Aanleg door elektriciens

Het ontwerpen en aanleggen van elektrische installaties gebeurt gewoonlijk door gediplomeerde elektriciens. Zij weten precies aan welke veiligheidseisen er moet worden voldaan om een veilige installatie te bouwen. Elektriciens beschikken bovendien over het juiste gereedschap. Daarmee wordt voorkomen dat er delen van de installatie zijn waarbij de plastic omhulling van de installatiedraad bloot ligt. Dat zou voor gevaarlijke situaties kunnen zorgen, al is de kans daarop is erg klein, want elektrische installaties zijn weggewerkt in de muren, vloeren en plafonds van gebouwen. Als twee draden zonder omhulling elkaar echter kunnen raken, kan dat brand veroorzaken.

Veiligheid

Installatiedraad dat wordt gebruikt voor de elektrische installaties in gebouwen heeft vrijwel altijd een diameter van 2,5 vierkante millimeter. Dat geldt voor de blauwe, bruine en geelgroene draden. Zwart installatiedraad heeft slechts een dikte van 1,5 vierkante millimeter, omdat dit alleen wordt gebruikt om apparaten of verlichting door middel van een schakelaar van stroom te voorzien. De installatiedraad van 2,5 vierkante millimeter heeft ruim voldoende capaciteit om alle stopcontacten van een groep veilig van stroom te voorzien. Zelfs als de maximale capaciteit wordt gevraagd zijn er geen veiligheidsrisico’s. Uiteraard geldt dit alleen voor goedgekeurde elektrische installaties.

Kleuren installatiedraad

Binnen de installatiebranche wordt gewerkt volgens strikte veiligheidseisen. De branchevereniging van elektriciens doet veel moeite om iedereen op de hoogte te houden van de veiligheidsvoorschriften en van nieuwe producten.
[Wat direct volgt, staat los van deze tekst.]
Column: MRD-92-e70073-s003.xlsx-ADH_bEF_FC_0_2_AdjPvalue_0_01-Gene_name
Genes (1272): ABCC3, ABHD14A, ABI2, ABL1, ABTB3, ACADSB, ACAP3, ACCS, ACKR3, ACKR4, ACSL5, ACSS3, ACTA2, ACTG2, ACTR3B, ACVR2A, ADAM12, ADAM15, ADAM33, ADAM8, ADAMTS10, ADAMTS14, ADAMTS2, ADAMTS3, ADAMTS4, ADARB1, ADCY3, ADCY7, ADD2, ADGRE5, ADHFE1, ADIRF, ADM, ADRB2, AEBP1, AFAP1, AFF3, AGMO, AHDC1, AHNAK2, AHR, AIF1L, AJAP1, AKAP12, AKAP6, ALCAM, ALPK3, ALX3, AMOTL1, AMPD2, ANGPTL1, ANGPTL2, ANGPTL6, ANKRD1, ANKRD29, ANKS6, ANTXR1, ANTXR2, ANXA13, ANXA5, AOPEP, AP1M1, AP1S2, APBB1, APBB1IP, APRT, AQP1, AR, ARAF, ARHGAP23, ARHGAP24, ARHGAP31, ARHGAP33, ARHGEF10, ARHGEF10L, ARHGEF17, ARHGEF2, ARHGEF25, ARHGEF40, ARHGEF9, ARID5B, ARL3, ARL4A, ARMCX1, ARMCX2, ARMCX4, ARMH4, ARSJ, ASNS, ASPHD2, ASPN, ATOH8, ATP10A, ATP6V0E2, ATP8B4, AURKC, AUTS2, AVIL, AXL, B4GALT2, B4GALT7, B9D2, BACE1, BAHCC1, BBS9, BCAT2, BCHE, BCL11B, BCL2, BCL6, BCL9, BDH1, BDNF, BEAN1, BEND6, BEND7, BEX2, BEX3, BGN, BICC1, BMP1, BMPR1B, BNC2, BNIP2, BOC, BPGM, BTBD19, C1QTNF2, C1QTNF3, C1QTNF7, C1R, C1S, CA13, CABP7, CACHD1, CACNA1A, CACNA1C, CACNA1G, CACNA2D1, CADPS, CALCB, CALD1, CALHM2, CALHM5, CALU, CALY, CAMK2D, CAPN2, CARD11, CARD19, CASP4, CAV1, CAVIN1, CAVIN3, CBFA2T3, CBLB, CBR3, CBX7, CC2D2A, CCDC149, CCDC184, CCDC80, CCDC88A, CCDC92, CCDC9B, CCL2, CCN2, CCN4, CCN5, CCND1, CCND2, CCNO, CCPG1, CD1D, CD200, CD200R1L, CD207, CD248, CD274, CD276, CD302, CD44, CD47, CD58, CD59, CD99, CD99L2, CDC25B, CDC42EP3, CDC42EP4, CDC42EP5, CDH10, CDH11, CDH13, CDH2, CDH8, CDKL4, CDKN2A, CDON, CELF2, CEMIP, CENPB, CEP41, CEP85L, CERCAM, CERK, CFB, CGREF1, CHAC1, CHD3, CHN1, CHPF2, CHRDL1, CHST10, CHST2, CHST3, CHSY1, CILK1, CITED4, CKAP4, CLCF1, CLDN15, CLEC11A, CLIC2, CLIC5, CLIP3, CLMP, CMAS, CMTM3, CNKSR2, CNN1, CNRIP1, CNTLN, COL11A1, COL12A1, COL14A1, COL15A1, COL16A1, COL18A1, COL1A1, COL1A2, COL27A1, COL3A1, COL4A1, COL5A1, COL5A2, COL5A3, COL6A1, COL6A2, COL6A3, COL8A2, COLEC12, COLGALT1, COPZ2, COX7A1, CPEB1, CPED1, CPLANE1, CPNE2, CPT1A, CPZ, CRABP1, CRABP2, CREB3L1, CRIM1, CROT, CRYAB, CRYBA4, CRYBB1, CRYBG1, CSF1, CSMD2, CSRP1, CTHRC1, CTSK, CTTNBP2, CUBN, CUEDC1, CUL7, CUX1, CXCL11, CXCL12, CXCL3, CXCL9, CXCR4, CYBRD1, CYP26B1, CYP2B6, CYP2R1, CYP4V2, DAAM2, DAGLA, DCHS1, DCN, DDAH1, DDAH2, DDR2, DENND2B, DGKB, DHRS4, DHRS7, DIP2C, DISP1, DIXDC1, DKK2, DLC1, DLG2, DLG4, DLX1, DLX2, DMRT2, DNAJC12, DNM1, DOCK10, DOK5, DPP7, DPT, DPY19L1, DPYSL2, DPYSL3, DPYSL4, DSE, DSEL, DTWD1, DTX3, DTX3L, DUSP18, DUSP5, DYNC2I1, DZIP1, DZIP1L, EBF1, EBF3, ECE2, ECH1, ECHDC3, ECM2, EDIL3, EDNRA, EEPD1, EFEMP1, EFEMP2, EGR1, EHBP1L1, EHD2, EHD3, EIF4G3, ELK3, ELN, ELOVL4, ELOVL7, EMILIN1, EMILIN2, EMP1, EMP2, EMP3, EMX2, EN1, ENDOD1, ENO2, ENPP2, EPB41L2, EPHA4, EPHB3, EPS8, ERCC1, ERG, ESM1, ETS1, ETV1, ETV5, EVC, EVC2, EVI2A, EYA4, F13A1, FABP3, FAIM2, FAM110B, FAM13C, FAM171A1, FAM174B, FAM217B, FAP, FAT4, FAXC, FBLN1, FBLN5, FBN1, FBN2, FBXL14, FBXL16, FBXL7, FBXL8, FBXO32, FBXW8, FCGR1A, FCGRT, FCMR, FEZ1, FGD1, FGF10, FGF18, FGF19, FGF7, FGFR1, FGL1, FHDC1, FIBIN, FKBP10, FKBP14, FKBP7, FKBP9, FLI1, FLNA, FLRT2, FLRT3, FLT1, FLT3LG, FMNL3, FMOD, FN1, FNDC1, FNDC4, FOSL1, FOXF1, FOXO1, FOXP1, FOXP2, FRMD4A, FRMD6, FSIP1, FST, FSTL1, FXYD5, FXYD6, FYN, FZD1, FZD2, GAA, GABRE, GAL3ST4, GALC, GALNT16, GAS1, GDNF, GEM, GFPT2, GFRA4, GHR, GIMAP8, GJA1, GLB1L, GLCCI1, GLDC, GLI1, GLI2, GLI3, GLIS2, GLT8D2, GNA14, GNAT1, GNB3, GNB5, GNG11, GNG2, GOLIM4, GPC3, GPC4, GPCPD1, GPNMB, GPR156, GPR173, GPR176, GPR65, GPR68, GPR75, GPSM1, GPX7, GPX8, GRAMD1B, GRAMD2A, GREM1, GRK3, GRP, GSC2, GSN, GSTZ1, GUCY1B1, GYPC, HAND2, HAPLN3, HAUS3, HAUS7, HDAC4, HECA, HEG1, HFE, HGF, HHIPL1, HIC1, HIVEP3, HLCS, HMCN1, HNMT, HOMER3, HOXA10, HOXA11, HOXA5, HOXA6, HOXA7, HOXA9, HOXB5, HOXB6, HOXC10, HOXC11, HOXC5, HOXC6, HOXC8, HOXC9, HOXD10, HPGD, HRCT1, HS3ST2, HS3ST3A1, HS3ST3B1, HSD11B1, HSPA12A, HSPA12B, HSPB2, HSPB6, HSPB7, HTR1B, HTRA1, HTRA3, ICA1, ID1, ID3, ID4, IDUA, IER5L, IFIT1, IFIT3, IFNAR2, IFNGR2, IFT122, IFT56, IFT80, IGF1R, IGF2, IGF2BP2, IGFBP2, IGFBP4, IGFBP5, IGFBP6, IGSF8, IL15RA, IL18R1, IL27RA, IL4R, IL7, INHBA, INHBB, INKA1, INSC, INSL6, IQCE, IQSEC2, IRAG1, IRAK3, IRF1, IRX1, IRX5, ITGA1, ITGA11, ITGA8, ITGA9, ITGAE, ITGB3, ITGB5, ITGB8, JADE2, JAK2, JAKMIP2, JAM2, JAM3, JAZF1, JCAD, JOSD2, KANK2, KAZALD1, KCNAB1, KCNE4, KCNJ2, KCNJ5, KCNK12, KCNK6, KCNT2, KCTD17, KHDRBS2, KIAA0040, KIAA0408, KIAA1191, KITLG, KLF2, KLF4, KLHDC1, KLHL13, L1CAM, LAMA3, LAMA4, LAPTM4B, LARGE1, LARP6, LDLR, LFNG, LGALS8, LGR4, LIMD2, LIMS2, LIN7A, LIPG, LMCD1, LMF1, LMNA, LMOD1, LOX, LOXL1, LOXL2, LRCH2, LRFN4, LRIG3, LRP1, LRP3, LRRC27, LRRC34, LRRC49, LRRC55, LRRC8C, LRRN3, LRRN4CL, LSAMP, LTBP2, LTBP3, LTBP4, LTBR, LUM, LURAP1L, LVRN, LY96, LZTFL1, LZTS2, MAGED2, MAGEH1, MAMSTR, MAN1A1, MAN1C1, MAP1A, MAP1B, MAP1LC3A, MAP1LC3B, MAP3K7CL, MAP7D1, MAP7D3, MAPRE2, MAPRE3, MARCHF3, MARCHF8, MARVELD1, MASP1, MATCAP2, MATN2, MBD2, MBD5, MBLAC2, MBNL1, MBNL2, MBOAT1, MCC, MCUB, ME1, ME3, MECOM, MEDAG, MEIS1, MEIS2, MEOX1, MEST, MFAP2, MFAP5, MFGE8, MFHAS1, MFSD2A, MGST3, MICAL2, MID1, MINDY4, MITF, MKX, MLLT6, MMD, MME, MMP14, MMP16, MMP19, MMP2, MMP28, MPDZ, MRC2, MREG, MRGPRF, MSC, MSI2, MSRB3, MTCL1, MTMR9, MXRA8, MZF1, NALF1, NAP1L5, NAV1, NAV3, NBEA, NCAM1, NCKAP5L, NCOA7, NDE1, NDP, NEDD9, NEK6, NELL2, NENF, NEO1, NES, NEURL1B, NEXN, NFATC2, NFATC4, NFIA, NFIB, NFIC, NFIX, NGF, NIBAN1, NIBAN2, NIBAN3, NID1, NID2, NINJ1, NIPAL4, NIPSNAP2, NKAIN1, NKAPL, NLN, NMI, NNAT, NNT, NOG, NOTCH1, NOVA1, NPEPL1, NPHP3, NPR3, NR2F1, NR2F2, NR3C1, NR4A1, NR4A2, NR4A3, NREP, NRP1, NRP2, NT5M, NTN1, NTN4, NTNG2, NTS, NUAK1, NUMBL, NXPH2, NXPH3, ODAD2, OGN, OLFML1, OLFML2A, OLFML2B, OLFML3, OLR1, OMD, ORAI2, ORAI3, OSCAR, OSCP1, OSR1, OSR2, OXCT1, P2RX7, P3H1, P3H4, P4HA3, PABPC5, PALM2AKAP2, PALM3, PAPPA, PAPSS2, PARP3, PARP8, PARP9, PARVA, PAX3, PAX6, PBX3, PCDH18, PCDH7, PCDH9, PCDHGC3, PCGF5, PCK2, PCOLCE, PCSK6, PCYOX1, PDCD4, PDE3A, PDE4A, PDE4B, PDE7B, PDGFC, PDGFD, PDGFRA, PDGFRB, PDGFRL, PDLIM2, PDZD2, PDZRN3, PEAR1, PEG10, PELI2, PGGHG, PHETA2, PHF2, PHLDA1, PHLDB1, PHLDB2, PHYHD1, PI15, PIANP, PID1, PIMREG, PIP4P2, PITPNM2, PITPNM3, PKD2, PKIG, PKNOX2, PLAC9, PLAGL1, PLAT, PLAUR, PLEK2, PLEKHG1, PLEKHG4, PLEKHH2, PLEKHO1, PLK3, PLOD1, PLS3, PLXDC2, PLXNA3, PMP22, PNKD, PODNL1, POFUT3, POFUT4, POGLUT3, PON2, POSTN, PPARA, PPIC, PPM1K, PPM1N, PPP1R3C, PPP1R42, PPP3CA, PRAF2, PRDM1, PRDM5, PRDM8, PRELP, PREX1, PREX2, PRICKLE1, PRKACB, PRKAR2B, PRKD1, PRKD3, PRKRA, PROS1, PRR16, PRRG1, PRRT2, PRRX1, PRRX2, PRSS35, PSME1, PTGDR, PTGER4, PTGFR, PTGFRN, PTGIS, PTGR3, PTGS1, PTN, PTP4A3, PTPN12, PTPRD, PTPRE, PTPRR, PTPRS, PTX3, PYCR1, PYGL, QPCT, RAB2B, RAB31, RAB38, RAI14, RAMP2, RARRES2, RASSF2, RASSF4, RBFOX2, RBM43, RBMS3, RBP4, RCAN2, RCBTB2, RCN1, RCN3, RECK, REPS2, RFLNA, RFLNB, RGCC, RGL1, RGMB, RGS17, RGS3, RGS4, RGS7, RHOBTB1, RHOJ, RHOQ, RILPL2, RIMS1, RIN2, RIPK3, RND3, RNF125, RNF144A, RNF150, RNF169, RNF34, ROM1, ROR1, ROR2, RPS6KA2, RRAS, RSPO2, RTP4, RUNX1, RUNX1T1, RUNX2, RUNX3, RUSC2, S100A11, S100A4, S1PR2, S1PR3, SACS, SAMD11, SAMD9, SARM1, SAT2, SCARA3, SCARF2, SCD5, SCFD2, SCG5, SCHIP1, SCMH1, SCML1, SCN9A, SCRN1, SDC3, SEC22B, SEC23A, SEC24D, SELENON, SELENOV, SEMA3A, SEMA3C, SEMA3D, SEMA3E, SEPTIN6, SEPTIN9, SERINC3, SERPINE2, SERPINF1, SERPINH1, SERTAD4, SFRP2, SFRP4, SFXN3, SGCB, SGCD, SGCE, SGSM2, SGTB, SH2D3C, SH2D5, SH3BGR, SH3D19, SH3PXD2B, SHOX2, SIGLEC10, SIRPA, SIX1, SIX2, SLAMF9, SLC17A9, SLC18B1, SLC1A3, SLC1A4, SLC1A5, SLC22A15, SLC22A17, SLC2A10, SLC2A6, SLC38A5, SLC39A13, SLC39A6, SLC4A3, SLC4A4, SLC4A7, SLC6A17, SLC6A2, SLC6A9, SLC7A1, SLC7A2, SLC7A5, SLC8A1, SLC9A9, SLIT3, SMAD3, SMAD6, SMAD9, SMARCA2, SMARCD3, SMIM41, SMO, SMOC1, SMOC2, SMPD1, SNAI2, SNCAIP, SNPH, SOCS5, SORBS3, SORCS2, SORT1, SOX11, SOX12, SOX5, SOX9, SP110, SP9, SPAG8, SPARC, SPATA20, SPATS2L, SPHK1, SPIN4, SPOCK1, SPON2, SPOP, SPP1, SPRY2, SQOR, SRPX, SRPX2, SSBP2, SSBP4, SSPN, SST, ST3GAL1, ST3GAL2, ST3GAL5, ST7, STAC, STAMBPL1, STARD13, STARD3NL, STAT1, STAT3, STAT5A, STAT5B, STAT6, STEAP1, STEAP2, STING1, STK38, STX10, STX2, SULF1, SULT1A1, SYDE1, SYNC, SYNE1, SYNGR3, SYNPO, SYNPO2, SYT11, SYT4, SYTL2, TAGLN, TAMALIN, TAPBP, TBKBP1, TBX15, TBX18, TBX20, TBX5, TBXA2R, TCEAL9, TCFL5, TCIM, TCP11L2, TENM4, TENT5A, TFPI2, TFR2, TGFB1, TGFB1I1, TGFB2, TGFB3, THBS1, THBS2, THBS3, THRA, THSD1, THY1, TICAM2, TIMP2, TIMP3, TINAGL1, TIPE1, TIPE3, TIRAP, TLCD5, TLE2, TLE5, TLR3, TMCC1, TMEFF2, TMEM119, TMEM132C, TMEM132D, TMEM150C, TMEM158, TMEM17, TMEM176A, TMEM178A, TMEM185B, TMEM200B, TMEM202, TMEM204, TMEM26, TMEM263, TMEM37, TMEM44, TMEM47, TNC, TNFAIP6, TNFRSF1A, TNFRSF6B, TNFSF18, TOX, TPM1, TPM2, TPST1, TRAF5, TRIB2, TRIM16, TRIM3, TRIM34, TRIM38, TRIM45, TRIM47, TRPC4, TSHZ3, TSKU, TSPAN11, TSPAN3, TSPAN5, TSPO, TTC28, TTC3, TTC8, TTLL7, TUBA1A, TUBB3, TUBB6, TWIST1, TWIST2, UBA7, UCHL1, UCK2, UGGT2, UHRF2, UNC5C, UPP1, USP13, VAMP5, VASN, VAT1L, VCAN, VDR, VEGFC, VGF, VGLL3, VIM, VKORC1, VLDLR, VSTM4, WNT2, WNT5A, WNT9A, XDH, XG, YBX3, ZBED8, ZBTB20, ZBTB38, ZBTB47, ZCCHC24, ZDHHC2, ZEB1, ZEB2, ZFHX4, ZHX1, ZHX2, ZKSCAN2, ZNF133, ZNF25, ZNF397, ZNF398, ZNF41, ZNF428, ZNF462, ZNF469, ZNF470, ZNF484, ZNF580, ZNF629, ZNF652, ZNF667, ZNF672, ZNF70, ZNF71, ZNF713, ZNF8, ZPBP
Gene lists read by software from the paper's tables and supplementary files (Rummagene). Names were converted to human gene symbols, whatever the organism studied; row order is not kept.

Genes (48): ABO, BCL7B, BMAL1, CD300LF, CENPW, CHD9, CPS1, CRP, DIP2B, DMXL2, EIF5A2, FABP1, FGB, FRK, FTO, GCKR, HLA-DQA1, HNF1A, HNF4A, IKZF2, IL1R1, IL38, IL6, IL6R, JMJD1C, L3MBTL3, LEPR, LIPA, MADD, METAP2, NSMCE2, ONECUT1, ONECUT2, PABPC4, PLEC, PSMG1, RGS6, RORA, SPPL2A, STARD10, TMEM18, TOMM22, TOMM7, TRAIP, TRPS1, ZDHHC18, ZGPAT, ZNF644
Column: Table_1.doc-0-Unnamed_3
Caption: included in the analysis of ICH. The summary genetic association data are reported in **Supplementary Table S1**  Click here for additional data file

Paper: PMC7890085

Doordat elke gediplomeerde elektricien zich aan die afspraken houdt ontstaan er veilige elektrische systemen. Als er ergens een storing ontstaat, weet de elektricien die de reparatie moet uitvoeren waarvoor de verschillende kleuren installatiedraad worden gebruikt. Door die afspraken is het voor hem gemakkelijk om fouten in de installatie te achterhalen. De kans dat hij een schok krijgt is klein.

Welke kleur is waarvoor?

De bruine, blauwe, groengele en zwarte installatiedraad hebben een vaste functie. De bruine draad is de fasedraad. Die staat altijd onder stroom en is de toevoerkabel naar apparaten en verlichting. De blauwe draad wordt de nuldraad genoemd. Deze staat nooit onder spanning. Hij zorgt ervoor dat de stroom vanaf de apparaten wordt afgevoerd. De geelgroene draad is de aarddraad. Die wordt verbonden aan de randaarde van stopcontacten. Als een apparaat kapot gaat zorgt deze draad ervoor dat niet het hele apparaat onder stroom komt te staan. De zwarte installatiedraad loopt van schakelaars naar lichtpunten en voert de stroom vanaf de schakelaar naar de verlichting.